Karen Fukuhara: Evet. Demek istediğim, fragmanı gördün mü? Bu delilik. Yani, biyofaj gibi ağzını açtığında? İlk bakış fragmanı muhteşemdi. Ve ben korkuyorum.

Sadece ikinizden birinin oyuncuların gerçekten bilmesini istediğiniz bir şey olup olmadığını merak ediyorum. buCallisto Protokolü?

Karen Fukuhara: Chris, sende bir şey var mı?

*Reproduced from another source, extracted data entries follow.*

Galactose metabolism in Paeniclostridium sordellii UMC178
Subsystem of AGORA2 Paeniclostridium sordellii UMC178, a genome-scale metabolic model of Paeniclostridium sordellii UMC178, version 2.01. It holds 6 reactions and 10 genes.
Reactions are grouped by the subsystem they have in other AGORA2 strains.

1. UTP-Glucose-1-Phosphate Uridylyltransferase (GALU), EC 2.7.7.9
   D-Glucose 1-phosphate + proton + UTP ⇌ Diphosphate + UDPglucose  (cytoplasm)
   Genes: Paeniclostridium_sordellii_UMC178__.RAST.CDS.2234 or Paeniclostridium_sordellii_UMC178__.RAST.CDS.1911 or Paeniclostridium_sordellii_UMC178__.RAST.CDS.1959 or Paeniclostridium_sordellii_UMC178__.RAST.CDS.1947

2. UDPglucose 4-Epimerase (UDPG4E), EC 5.1.3.2
   UDPglucose ⇌ UDP-D-galactose(2-)  (cytoplasm)
   Genes: Paeniclostridium_sordellii_UMC178__.RAST.CDS.2233

3. Galactose-1-Phosphate Uridylyltransferase (GALT), EC 2.7.7.10, 2.7.7.64
   D-galactopyranose 1-phosphate + proton + UTP ⇌ Diphosphate + UDP-D-galactose(2-)  (cytoplasm)
   Genes: Paeniclostridium_sordellii_UMC178__.RAST.CDS.1632 or Paeniclostridium_sordellii_UMC178__.RAST.CDS.2294

4. b-galactosidase (LACZ), EC 3.2.1.23
   Water + Lactose → D-Galactose + D-glucose  (cytoplasm)
   Genes: Paeniclostridium_sordellii_UMC178__.RAST.CDS.728

5. Galactokinase (GALK), EC 2.7.1.6
   ATP + D-Galactose → ADP + D-galactopyranose 1-phosphate + proton  (cytoplasm)
   Genes: Paeniclostridium_sordellii_UMC178__.RAST.CDS.1633

6. Tagatose-bisphosphate aldolase (TGBPA), EC 4.1.2.40
   D-Tagatose 1,6-biphosphate ⇌ Dihydroxyacetone phosphate + Glyceraldehyde 3-phosphate  (cytoplasm)
   Genes: Paeniclostridium_sordellii_UMC178__.RAST.CDS.973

Chris Stone: Bence bu türün hayranı olan herkes için bir korku oyunu olacak. Gerilimden şüpheye ve doğrudan teröre kadar her şeye sahip. Ve Karen, Karen hepsini masaya getiriyor. Biliyor musun, bunlardan birkaçına katılmak istedim ama yapmadım. Bak, harika yaptı. Sanki onunla çalışırken çok eğleniyordum. O harika bir aktris. Ve şüphesiz Dani'nin duyguları ve gücü gerçekten ortaya çıkıyor. Ve biliyorsun, eğer Karen hayranıysan, bu senin için de izlemesi iyi bir oyun. Bu harika bir kampanya.

Bu gelecekte tekrar yapacağın bir şey mi, Karen? Başka bir tür oyun mo-cap durumu?

Karen Fukuhara: Kesinlikle evet. Yine yaparken çok eğlendim. Ve bence Strike Distance ekibinin işleri yürütme biçimlerinin çok üstünde ve ötesinde olması da yardımcı oldu. Açıkçası bu türe ve topluluğa çok yeniyim, ama bunu çok kolaylaştırdılar, çok misafirperverlerdi. Demek istediğim, set en iyisi, bir film ve TV setinden biraz farklı, çünkü çok daha fazlası var. esneklik ve belirli vuruşlarda gerçekten masaj yapmak için daha fazla zaman ve bu çok fazla işbirliği olur. Ve insanlar şovda harikaydı. Yani aynı ekiple veya benzer biriyle olsaydı, bunun gibi başka bir proje yapmaya %100 hazır olurdum.

Şu anda sadece normal ses oyunculuğuna ve oynadığınız diğer devam eden rollere geri dönmenin garip olacağını düşünüyor musunuz?

Karen Fukuhara: Hayır, yani bu projeyi üç yıldır yapıyorum. Ve böylece hepsi, bilirsiniz, bir şekilde harmanlandı, belirli bir süre Callisto Protokolü üzerinde çalıştığımdan değildi ve sonra sadece seslendirme, "Oh, Cuma günü seslendirme yapacağım ve ardından Pazartesi günü Callisto Protokolüm var" gibiydi, bu yüzden hepsi iç içe geçmişti. Ve hepsinin kendine göre avantajları ve zorlukları var. Yani evet, hepsini yapmayı seviyorum.